If a line in the entries below contains "cycle", copy it.

────

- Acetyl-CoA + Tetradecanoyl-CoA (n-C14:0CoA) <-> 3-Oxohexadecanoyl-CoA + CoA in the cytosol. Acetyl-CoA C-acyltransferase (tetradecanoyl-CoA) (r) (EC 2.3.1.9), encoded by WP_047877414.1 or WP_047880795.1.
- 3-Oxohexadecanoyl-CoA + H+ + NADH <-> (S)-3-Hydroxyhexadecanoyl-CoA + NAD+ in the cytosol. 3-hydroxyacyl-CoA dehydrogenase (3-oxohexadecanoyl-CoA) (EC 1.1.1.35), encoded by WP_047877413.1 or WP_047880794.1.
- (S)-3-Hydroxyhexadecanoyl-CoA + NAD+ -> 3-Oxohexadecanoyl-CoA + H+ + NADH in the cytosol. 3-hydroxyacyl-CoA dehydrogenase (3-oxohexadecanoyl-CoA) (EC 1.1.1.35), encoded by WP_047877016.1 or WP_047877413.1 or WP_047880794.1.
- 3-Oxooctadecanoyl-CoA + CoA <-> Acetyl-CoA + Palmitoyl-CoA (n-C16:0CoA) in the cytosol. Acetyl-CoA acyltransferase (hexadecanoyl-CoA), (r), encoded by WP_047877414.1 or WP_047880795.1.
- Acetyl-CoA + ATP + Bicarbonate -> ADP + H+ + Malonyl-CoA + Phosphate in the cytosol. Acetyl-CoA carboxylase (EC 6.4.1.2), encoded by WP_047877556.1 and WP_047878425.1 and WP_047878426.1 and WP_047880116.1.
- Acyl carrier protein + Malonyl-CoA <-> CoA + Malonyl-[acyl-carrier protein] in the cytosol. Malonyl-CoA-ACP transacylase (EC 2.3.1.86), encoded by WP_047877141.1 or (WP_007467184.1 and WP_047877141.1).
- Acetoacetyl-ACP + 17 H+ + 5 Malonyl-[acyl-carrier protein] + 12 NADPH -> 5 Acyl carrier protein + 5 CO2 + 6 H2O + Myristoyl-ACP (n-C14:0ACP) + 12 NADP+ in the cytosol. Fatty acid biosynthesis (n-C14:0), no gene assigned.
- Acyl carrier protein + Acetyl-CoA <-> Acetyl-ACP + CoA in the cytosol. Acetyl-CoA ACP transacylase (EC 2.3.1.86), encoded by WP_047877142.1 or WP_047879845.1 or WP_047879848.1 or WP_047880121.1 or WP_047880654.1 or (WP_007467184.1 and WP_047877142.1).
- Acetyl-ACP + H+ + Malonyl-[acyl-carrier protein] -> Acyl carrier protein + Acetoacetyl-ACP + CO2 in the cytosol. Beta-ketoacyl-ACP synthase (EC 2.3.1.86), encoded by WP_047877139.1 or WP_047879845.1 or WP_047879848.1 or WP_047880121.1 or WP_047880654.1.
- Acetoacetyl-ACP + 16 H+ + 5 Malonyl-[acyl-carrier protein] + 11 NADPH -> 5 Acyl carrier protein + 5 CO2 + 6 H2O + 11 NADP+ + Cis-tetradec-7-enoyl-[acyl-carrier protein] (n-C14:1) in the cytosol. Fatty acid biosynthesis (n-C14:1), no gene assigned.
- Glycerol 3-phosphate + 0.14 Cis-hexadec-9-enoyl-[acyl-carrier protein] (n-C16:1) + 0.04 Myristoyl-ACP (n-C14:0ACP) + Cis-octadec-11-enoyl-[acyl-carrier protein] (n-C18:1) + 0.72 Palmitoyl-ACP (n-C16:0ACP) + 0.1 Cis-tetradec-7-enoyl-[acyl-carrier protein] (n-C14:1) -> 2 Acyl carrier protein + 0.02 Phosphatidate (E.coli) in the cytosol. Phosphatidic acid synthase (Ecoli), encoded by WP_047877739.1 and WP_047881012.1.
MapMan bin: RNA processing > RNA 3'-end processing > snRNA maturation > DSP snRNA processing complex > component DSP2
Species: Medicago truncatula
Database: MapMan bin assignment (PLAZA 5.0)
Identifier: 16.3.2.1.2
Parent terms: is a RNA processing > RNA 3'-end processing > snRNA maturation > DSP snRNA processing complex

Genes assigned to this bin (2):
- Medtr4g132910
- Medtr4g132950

────

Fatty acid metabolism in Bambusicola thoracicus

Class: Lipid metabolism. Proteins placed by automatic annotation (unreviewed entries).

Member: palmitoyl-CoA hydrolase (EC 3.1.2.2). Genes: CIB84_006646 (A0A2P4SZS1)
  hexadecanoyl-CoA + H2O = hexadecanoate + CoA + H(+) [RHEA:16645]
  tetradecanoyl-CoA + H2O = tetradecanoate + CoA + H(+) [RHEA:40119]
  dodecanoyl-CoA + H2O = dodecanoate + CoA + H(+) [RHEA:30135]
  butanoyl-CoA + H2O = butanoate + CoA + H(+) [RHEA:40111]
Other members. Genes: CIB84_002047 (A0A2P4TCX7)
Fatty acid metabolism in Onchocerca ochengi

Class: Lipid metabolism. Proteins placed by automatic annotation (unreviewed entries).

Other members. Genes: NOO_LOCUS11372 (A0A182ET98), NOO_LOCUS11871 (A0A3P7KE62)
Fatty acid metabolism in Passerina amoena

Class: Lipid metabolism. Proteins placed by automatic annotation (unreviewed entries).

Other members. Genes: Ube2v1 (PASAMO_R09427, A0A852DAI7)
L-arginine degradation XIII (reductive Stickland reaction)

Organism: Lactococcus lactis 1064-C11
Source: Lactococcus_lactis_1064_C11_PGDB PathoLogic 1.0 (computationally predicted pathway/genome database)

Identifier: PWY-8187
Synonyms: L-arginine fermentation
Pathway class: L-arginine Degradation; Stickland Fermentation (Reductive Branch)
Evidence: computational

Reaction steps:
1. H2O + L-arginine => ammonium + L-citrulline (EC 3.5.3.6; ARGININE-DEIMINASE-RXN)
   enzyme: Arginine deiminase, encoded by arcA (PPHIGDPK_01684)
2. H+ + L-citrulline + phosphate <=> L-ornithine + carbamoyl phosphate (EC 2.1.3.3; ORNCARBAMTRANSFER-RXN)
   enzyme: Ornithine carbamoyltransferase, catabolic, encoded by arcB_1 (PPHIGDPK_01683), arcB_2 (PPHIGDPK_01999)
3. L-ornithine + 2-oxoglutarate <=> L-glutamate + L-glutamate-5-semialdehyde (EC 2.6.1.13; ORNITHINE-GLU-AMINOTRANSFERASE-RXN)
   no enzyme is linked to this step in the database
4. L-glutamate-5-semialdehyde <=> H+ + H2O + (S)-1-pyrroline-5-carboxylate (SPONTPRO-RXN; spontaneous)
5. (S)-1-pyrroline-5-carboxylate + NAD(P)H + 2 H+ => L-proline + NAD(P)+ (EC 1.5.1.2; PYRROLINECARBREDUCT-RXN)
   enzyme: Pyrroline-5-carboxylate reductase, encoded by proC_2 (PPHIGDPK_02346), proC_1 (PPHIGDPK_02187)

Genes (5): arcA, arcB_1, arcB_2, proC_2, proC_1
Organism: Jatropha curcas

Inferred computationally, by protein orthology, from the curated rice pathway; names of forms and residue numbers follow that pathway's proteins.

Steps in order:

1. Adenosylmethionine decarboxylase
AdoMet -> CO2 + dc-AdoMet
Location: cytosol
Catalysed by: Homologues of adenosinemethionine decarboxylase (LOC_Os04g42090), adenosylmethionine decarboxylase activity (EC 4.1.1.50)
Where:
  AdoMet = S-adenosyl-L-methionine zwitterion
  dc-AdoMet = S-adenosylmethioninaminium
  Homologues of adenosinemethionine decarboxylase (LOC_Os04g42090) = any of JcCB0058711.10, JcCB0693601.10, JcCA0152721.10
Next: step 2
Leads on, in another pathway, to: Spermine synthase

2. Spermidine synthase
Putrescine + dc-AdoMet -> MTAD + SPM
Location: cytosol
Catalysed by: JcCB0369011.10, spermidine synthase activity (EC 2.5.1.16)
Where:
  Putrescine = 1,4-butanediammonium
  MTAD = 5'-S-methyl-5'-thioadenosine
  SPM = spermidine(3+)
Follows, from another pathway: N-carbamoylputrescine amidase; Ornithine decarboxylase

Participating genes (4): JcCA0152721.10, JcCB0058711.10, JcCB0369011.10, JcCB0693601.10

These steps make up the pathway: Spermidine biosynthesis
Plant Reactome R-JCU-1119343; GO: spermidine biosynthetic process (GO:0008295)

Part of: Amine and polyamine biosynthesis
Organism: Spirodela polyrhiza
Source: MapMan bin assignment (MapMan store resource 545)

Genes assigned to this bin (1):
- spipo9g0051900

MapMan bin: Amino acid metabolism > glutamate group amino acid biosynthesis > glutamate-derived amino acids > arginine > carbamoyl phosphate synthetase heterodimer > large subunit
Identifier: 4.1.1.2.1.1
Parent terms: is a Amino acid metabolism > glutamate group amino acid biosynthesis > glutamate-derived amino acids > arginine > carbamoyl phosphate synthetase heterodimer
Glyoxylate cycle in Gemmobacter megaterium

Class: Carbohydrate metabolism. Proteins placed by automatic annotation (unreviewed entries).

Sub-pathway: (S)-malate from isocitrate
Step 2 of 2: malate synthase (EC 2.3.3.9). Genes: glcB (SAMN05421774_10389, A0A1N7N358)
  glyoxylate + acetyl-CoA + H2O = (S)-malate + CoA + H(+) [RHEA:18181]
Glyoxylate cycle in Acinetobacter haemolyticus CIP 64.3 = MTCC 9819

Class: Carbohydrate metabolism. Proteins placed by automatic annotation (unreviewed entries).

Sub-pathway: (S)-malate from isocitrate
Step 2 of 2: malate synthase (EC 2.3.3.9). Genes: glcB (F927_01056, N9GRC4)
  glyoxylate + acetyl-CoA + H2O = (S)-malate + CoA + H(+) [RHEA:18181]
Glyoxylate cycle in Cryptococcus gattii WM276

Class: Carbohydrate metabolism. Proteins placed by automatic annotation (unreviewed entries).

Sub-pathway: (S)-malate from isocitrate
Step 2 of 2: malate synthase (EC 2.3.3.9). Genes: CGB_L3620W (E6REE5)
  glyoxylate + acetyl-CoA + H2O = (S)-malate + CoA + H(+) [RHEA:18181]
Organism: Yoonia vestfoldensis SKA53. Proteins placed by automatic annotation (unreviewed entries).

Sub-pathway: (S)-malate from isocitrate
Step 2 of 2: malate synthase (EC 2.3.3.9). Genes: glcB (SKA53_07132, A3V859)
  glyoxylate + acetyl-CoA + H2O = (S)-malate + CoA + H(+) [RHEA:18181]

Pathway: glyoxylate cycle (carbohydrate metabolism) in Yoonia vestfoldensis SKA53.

────

▸ **TASK SOLUTION**
Glyoxylate cycle in Gemmobacter megaterium
Glyoxylate cycle in Acinetobacter haemolyticus CIP 64.3 = MTCC 9819
Glyoxylate cycle in Cryptococcus gattii WM276
Pathway: glyoxylate cycle (carbohydrate metabolism) in Yoonia vestfoldensis SKA53.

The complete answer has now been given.